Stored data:

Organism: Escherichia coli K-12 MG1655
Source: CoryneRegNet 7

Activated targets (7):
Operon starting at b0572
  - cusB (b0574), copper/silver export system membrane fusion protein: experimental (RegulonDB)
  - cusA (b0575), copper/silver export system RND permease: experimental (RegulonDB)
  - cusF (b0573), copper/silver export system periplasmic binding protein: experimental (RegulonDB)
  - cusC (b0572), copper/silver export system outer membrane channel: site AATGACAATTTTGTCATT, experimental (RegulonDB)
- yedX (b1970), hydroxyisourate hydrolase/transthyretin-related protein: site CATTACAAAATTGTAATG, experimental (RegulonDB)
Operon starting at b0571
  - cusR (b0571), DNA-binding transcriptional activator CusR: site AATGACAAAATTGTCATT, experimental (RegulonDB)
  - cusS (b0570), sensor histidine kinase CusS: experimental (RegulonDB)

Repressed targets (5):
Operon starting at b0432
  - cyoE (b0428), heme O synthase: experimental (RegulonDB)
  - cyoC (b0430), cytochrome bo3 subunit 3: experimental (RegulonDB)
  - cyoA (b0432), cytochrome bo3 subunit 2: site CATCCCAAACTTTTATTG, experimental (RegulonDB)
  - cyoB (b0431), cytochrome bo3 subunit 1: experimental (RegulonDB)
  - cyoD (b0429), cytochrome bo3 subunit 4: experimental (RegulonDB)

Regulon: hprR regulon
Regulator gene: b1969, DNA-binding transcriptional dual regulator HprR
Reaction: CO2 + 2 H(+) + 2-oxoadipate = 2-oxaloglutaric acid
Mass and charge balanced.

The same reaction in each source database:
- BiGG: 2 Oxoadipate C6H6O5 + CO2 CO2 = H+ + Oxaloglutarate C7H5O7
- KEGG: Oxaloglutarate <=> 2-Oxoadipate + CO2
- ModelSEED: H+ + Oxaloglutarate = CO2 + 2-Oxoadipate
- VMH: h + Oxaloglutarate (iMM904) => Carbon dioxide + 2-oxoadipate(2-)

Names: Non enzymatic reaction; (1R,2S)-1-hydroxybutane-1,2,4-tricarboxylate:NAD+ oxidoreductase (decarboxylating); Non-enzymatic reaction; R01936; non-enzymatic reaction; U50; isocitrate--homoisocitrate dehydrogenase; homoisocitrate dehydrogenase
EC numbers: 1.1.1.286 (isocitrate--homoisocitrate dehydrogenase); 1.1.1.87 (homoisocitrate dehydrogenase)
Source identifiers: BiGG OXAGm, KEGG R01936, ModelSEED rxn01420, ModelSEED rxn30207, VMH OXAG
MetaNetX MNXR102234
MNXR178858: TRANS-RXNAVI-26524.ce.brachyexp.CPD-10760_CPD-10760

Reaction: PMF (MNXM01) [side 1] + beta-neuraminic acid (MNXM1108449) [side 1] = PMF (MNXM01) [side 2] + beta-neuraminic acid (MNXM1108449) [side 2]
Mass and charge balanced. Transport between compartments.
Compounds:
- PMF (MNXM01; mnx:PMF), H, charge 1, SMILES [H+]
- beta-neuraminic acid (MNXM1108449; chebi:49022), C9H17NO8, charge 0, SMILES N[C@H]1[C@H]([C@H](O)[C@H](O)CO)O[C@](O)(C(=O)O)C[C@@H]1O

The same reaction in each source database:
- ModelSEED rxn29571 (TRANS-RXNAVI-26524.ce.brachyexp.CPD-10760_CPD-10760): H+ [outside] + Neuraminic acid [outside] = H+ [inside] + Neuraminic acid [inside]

---

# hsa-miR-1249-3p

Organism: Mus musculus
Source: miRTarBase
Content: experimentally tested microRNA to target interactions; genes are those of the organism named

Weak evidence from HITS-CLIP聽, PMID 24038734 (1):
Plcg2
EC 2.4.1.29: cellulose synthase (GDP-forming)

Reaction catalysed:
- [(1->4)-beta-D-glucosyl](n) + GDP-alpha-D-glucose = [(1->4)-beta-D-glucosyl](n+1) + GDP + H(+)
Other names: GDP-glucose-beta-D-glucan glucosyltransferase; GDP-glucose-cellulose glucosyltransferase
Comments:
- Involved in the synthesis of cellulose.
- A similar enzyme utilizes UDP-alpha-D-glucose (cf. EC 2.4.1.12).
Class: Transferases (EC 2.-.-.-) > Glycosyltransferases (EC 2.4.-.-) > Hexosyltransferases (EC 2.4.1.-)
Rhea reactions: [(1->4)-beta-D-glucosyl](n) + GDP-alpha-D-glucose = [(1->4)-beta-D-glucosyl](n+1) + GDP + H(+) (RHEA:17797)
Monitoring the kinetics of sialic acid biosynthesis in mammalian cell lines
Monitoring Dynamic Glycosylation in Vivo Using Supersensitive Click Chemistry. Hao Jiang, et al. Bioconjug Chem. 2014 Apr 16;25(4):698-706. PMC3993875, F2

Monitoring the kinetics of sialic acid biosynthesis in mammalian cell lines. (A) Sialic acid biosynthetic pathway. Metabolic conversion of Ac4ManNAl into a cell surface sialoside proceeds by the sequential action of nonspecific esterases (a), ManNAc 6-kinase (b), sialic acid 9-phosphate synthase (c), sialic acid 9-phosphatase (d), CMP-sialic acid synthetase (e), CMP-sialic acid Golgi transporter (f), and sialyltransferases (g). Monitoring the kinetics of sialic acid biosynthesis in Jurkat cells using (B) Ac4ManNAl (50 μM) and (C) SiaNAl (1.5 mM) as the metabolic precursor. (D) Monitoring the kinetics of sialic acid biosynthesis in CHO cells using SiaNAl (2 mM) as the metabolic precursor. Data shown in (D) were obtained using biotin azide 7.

WHAT YOU SHOULD DO: Only the lines above from the one with "- cusC (b0572), copper/silver" through the one with "Operon starting at b0571" should be duplicated, character for character.

REPLY TO THE EXERCISE:
  - cusC (b0572), copper/silver export system outer membrane channel: site AATGACAATTTTGTCATT, experimental (RegulonDB)
- yedX (b1970), hydroxyisourate hydrolase/transthyretin-related protein: site CATTACAAAATTGTAATG, experimental (RegulonDB)
Operon starting at b0571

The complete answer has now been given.